Не берусь предсказывать и прорицать, каким оно будет, но одно для меня очевидно: русская "высокая" словесность совершенно не собирается покидать историческую сцену, она успешно борется с наносным снобизмом и с интересом поглядывает на преуспевающую, востребованную, богатенькую соседку – массовую литературу; более того – активно осваивает внеположные территории ultra-fiction и включает их в свой оборот. И – вспоминает, повторяет, а то и преображает культурное наследие: учится с пользой для себя – и, надеюсь, для читателя. Мир преображается, переживая фантастические метаморфозы, – как говорится, со сказочной быстротой. Быстрее и кризиснее многих меняется Россия. Сравним только – начало 80-х и начало 90-х. Сознание человека адаптируется – и выстраивает свои версии преображений и внезапных (так кажется) исторических изменений. И вот уже – не только сказки Джоан Роулинг сверхвостребованы юным поколением, но и совсем взрослые зачитываются и засматриваются вымышленными чудесными и необыкновенными историями. В России XX века (советского периода) недаром всегда были популярны литературные сказки, адаптированные с европейских языков, – от "Буратино" Алексея Толстого, выструганного из "Пиноккио", до "Доктора Айболита" Корнея Чуковского, ведущего свое происхождение от английского оригинала. Реальность пугает – человек прячется в сказку. Реальность необъяснима, тревожна, опасна – человек тренирует свою психику триллером и детективом с фантастическими допусками и элементами. Человек с воображением преодолеет и выкарабкается; человек без воображения исчезнет в угрожающей реальности. Литература спасает – и себя и человека вместе. Значит, у нее есть будущее.
Коллекция Колобка
Дорога наша сделалась живописна.
А. С. Пушкин. "Путешествие в Арзрум во время похода 1829 года"

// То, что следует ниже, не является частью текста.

## Further reactions
Acetoacetyl-CoA <=> Acetyl-CoA. 2 Acetyl-CoA <=> CoA + Acetoacetyl-CoA (R00238, EC 2.3.1.9). Catalysed by acetyl-CoA C-acetyltransferase: PGSY75_1450900.
D-Erythrose 4-phosphate + Glycerone phosphate => Sedoheptulose 1,7-bisphosphate. Sedoheptulose 1,7-bisphosphate <=> Glycerone phosphate + D-Erythrose 4-phosphate (R01829, EC 4.1.2.13). Catalysed by fructose-bisphosphate aldolase, class I: PGSY75_1444800.
Glycine => L-Serine. 5,10-Methylenetetrahydrofolate + Glycine + H2O <=> Tetrahydrofolate + L-Serine (R00945, EC 2.1.2.1). Catalysed by glycine hydroxymethyltransferase: PGSY75_1235600.
Acetate => Acetyl-CoA. ATP + Acetate + CoA <=> AMP + Diphosphate + Acetyl-CoA (R00235, EC 6.2.1.1). Catalysed by acetyl-CoA synthetase: PGSY75_0627800.
3-Hydroxypropionyl-CoA => 3-Hydroxypropanoate. 3-Hydroxypropanoate + CoA <=> 3-Hydroxypropionyl-CoA + H2O (R03158, EC 3.1.2.4). Catalysed by 3-hydroxyisobutyryl-CoA hydrolase: PGSY75_1240000.
D-Ribose 5-phosphate <=> 5-Phospho-alpha-D-ribose 1-diphosphate. ATP + D-Ribose 5-phosphate <=> AMP + 5-Phospho-alpha-D-ribose 1-diphosphate (R01049, EC 2.7.6.1). Catalysed by ribose-phosphate pyrophosphokinase: PGSY75_0018300, PGSY75_1327800.
Pyruvate => Acetyl-CoA. Pyruvate + CoA + NAD+ <=> Acetyl-CoA + CO2 + NADH + H+ (R00209, EC 1.2.1.104). Catalysed by pyruvate dehydrogenase E1 component subunit alpha: PGSY75_1124500; pyruvate dehydrogenase E1 component subunit beta: PGSY75_1446400; dihydrolipoyl dehydrogenase: PGSY75_0815900, PGSY75_1232200; pyruvate dehydrogenase E2 component (dihydrolipoyllysine-residue acetyltransferase): PGSY75_1020800.
2-Oxoglutarate => Succinyl-CoA. 2-Oxoglutarate + CoA + NAD+ <=> Succinyl-CoA + CO2 + NADH + H+ (R08549, EC 1.2.1.105). Catalysed by 2-oxoglutarate dehydrogenase E1 component: PGSY75_0820700; dihydrolipoyl dehydrogenase: PGSY75_0815900, PGSY75_1232200; 2-oxoglutarate dehydrogenase E2 component (dihydrolipoamide succinyltransferase): PGSY75_1320800.
alpha-D-Glucose 6-phosphate <=> beta-D-Fructose 6-phosphate (R02740, EC 5.3.1.9). Catalysed by glucose-6-phosphate isomerase: PGSY75_1436000.

Name of this pathway: Carbon metabolism - Plasmodium gaboni
KEGG pathway pgab01200
Class: Pathway map

Carbon metabolism is the most basic aspect of life. This map presents an overall view of central carbon metabolism, where the number of carbons is shown for each compound denoted by a circle, excluding a cofactor (CoA, CoM, THF, or THMPT) that is replaced by an asterisk. The map contains carbon utilization pathways of glycolysis (map00010), pentose phosphate pathway (map00030), and citrate cycle (map00020), and six known carbon fixation pathways (map00710 and map00720) as well as some pathways of methane metabolism (map00680). The six carbon fixation pathways are: (1) reductive pentose phosphate cycle (Calvin cycle) in plants and cyanobacteria that perform oxygenic photosynthesis, (2) reductive citrate cycle in photosynthetic green sulfur bacteria and some chemolithoautotrophs, (3) 3-hydroxypropionate bi-cycle in photosynthetic green nonsulfur bacteria, two variants of 4-hydroxybutyrate pathways in Crenarchaeota called (4) hydroxypropionate-hydroxybutyrate cycle and (5) dicarboxylate-hydroxybutyrate cycle, and (6) reductive acetyl-CoA pathway in methanogenic bacteria.

## Modules complete in this genome
Citrate cycle, first carbon oxidation, oxaloacetate => 2-oxoglutarate (M00010)
Glycolysis, core module involving three-carbon compounds (M00002)
PRPP biosynthesis, ribose-5P => PRPP (M00005)
Glycolysis (Embden-Meyerhof pathway), glucose => pyruvate (M00001)
Pyruvate oxidation, pyruvate => acetyl-CoA (M00307)
One subsystem of kegg_model (ArnaudBelcour/kegg2bipartitegraph), a genome-scale metabolic model of an organism or community that the file does not name: 7 reactions and 8 genes.

- 4-Imidazolone-5-propanoate + H2O => N-Formimino-L-glutamate in the cytosol. 4-imidazolone-5-propanoate amidohydrolase, encoded by K01468.
- N-Formimino-L-glutamate + H2O => N-Formyl-L-glutamate + Ammonia in the cytosol. N-formimino-L-glutamate iminohydrolase, encoded by K05603.
- N-Formyl-L-glutamate + H2O => Formate + L-Glutamate in the cytosol. N-formyl-L-glutamate amidohydrolase, encoded by K01458.
- 5-Formiminotetrahydrofolate + L-Glutamate => Tetrahydrofolate + N-Formimino-L-glutamate in the cytosol. 5-formiminotetrahydrofolate:L-glutamate N-formiminotransferase, encoded by K00603 or K13990.
- N-Formimino-L-glutamate + H2O => L-Glutamate + Formamide in the cytosol. N-formimino-L-glutamate formiminohydrolase, encoded by K01479.
- L-Histidine => Urocanate + Ammonia in the cytosol. L-histidine ammonia-lyase (urocanate-forming), encoded by K01745.
- 4-Imidazolone-5-propanoate => Urocanate + H2O in the cytosol. 4,5-dihydro-4-oxo-5-imidazolepropanoate hydro-lyase, encoded by K01712.

Subsystem: Histidine degradation, histidine => N-formiminoglutamate => glutamate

Сбились мы, что делать нам?
А. С. Пушкин. "Бесы"
Почему-то мы все время неспокойны, куда-то движемся, направляемся: то к коммунизму ("Верной дорогой идете, товарищи!"), то к капитализму, к рынку, как он обозначен в проекте. Схвачены этот шаг, эта поступь в знаковой скульптуре Веры Мухиной "Рабочий и колхозница", ныне столь же знаково разобранной на фрагменты для реставрации.
Но символ он потому и символ, что, даже распиленный, продолжает внушать. Через несколько десятилетий "похода и перехода" смотри результат, запечатленный другим художником, художником и скульптором нашего времени, Гришей Брускиным, – его герой-монумент (в картине "Шаг", 1982) делает шаг с постамента и повисает над метафизической бездной.
То, что возникает на горизонте, постоянно удаляется. "Картина маслом", в данном случае – работы Э. Булатова. Не "вечный бой", а вечный поход.
Бесконечное путешествие.
Причем со странностями: не только горизонт удаляется, но сама дорога упрямо закругляется.
То ли прямое шоссе, то ли улитка, то ли лента Мебиуса.
Видимо, недаром именно в России появился Лобачевский с его гениальным открытием, без которого не была бы возможна теория относительности А. Эйнштейна.
Параллельные – пересекаются.
Это – Россия, а не какая-то там пифагоровская Древняя Греция.
Параллельные пересекаются, то, что располагалось наверху, оказывается внизу, и наоборот: незаметно, но все переворачивается, а невозможное – встречается.
Метафизическое пространство, которое мы предприняли попытку преодолеть, оказывается одновременно и нашим бытием, и нашей историей.
Только что (исторически думая) началась новая Россия, и вот уже, особо никого не спрашивая, вернули в старую.
Какую – старую? Нет, не в ту, а в другую. Предыдущую.
Старых России (как и новых) много. Новая Россия устремилась вперед, в поисках свободы; заблудилась; прошло энное количество лет; и вдруг страна услышала: "Свобода лучше, чем несвобода".
А мы-то думали…
* * *
Свобода передвижения – одно из главных завоеваний и реальных достижений, результатов движения страны к гражданским свободам – последних – надцати лет. Помню острые ощущения первого свободного перелета за границу (!) – ведь граница-то раньше и впрямь была на замке, а занавес действительно был железным.
И никакой там не грезилось еще Италии с Римом, Флоренцией и Венецией (откормленный этим культпоходом соотечественник ныне ищет изыски, забираясь куда-нибудь поглубже в Тоскану). Никакого парижского "уикенда" или "императорской Вены", а предложение покататься с детьми на лыжах в Австрии было бы воспринято как сдвиг гоголевского сумасшедшего.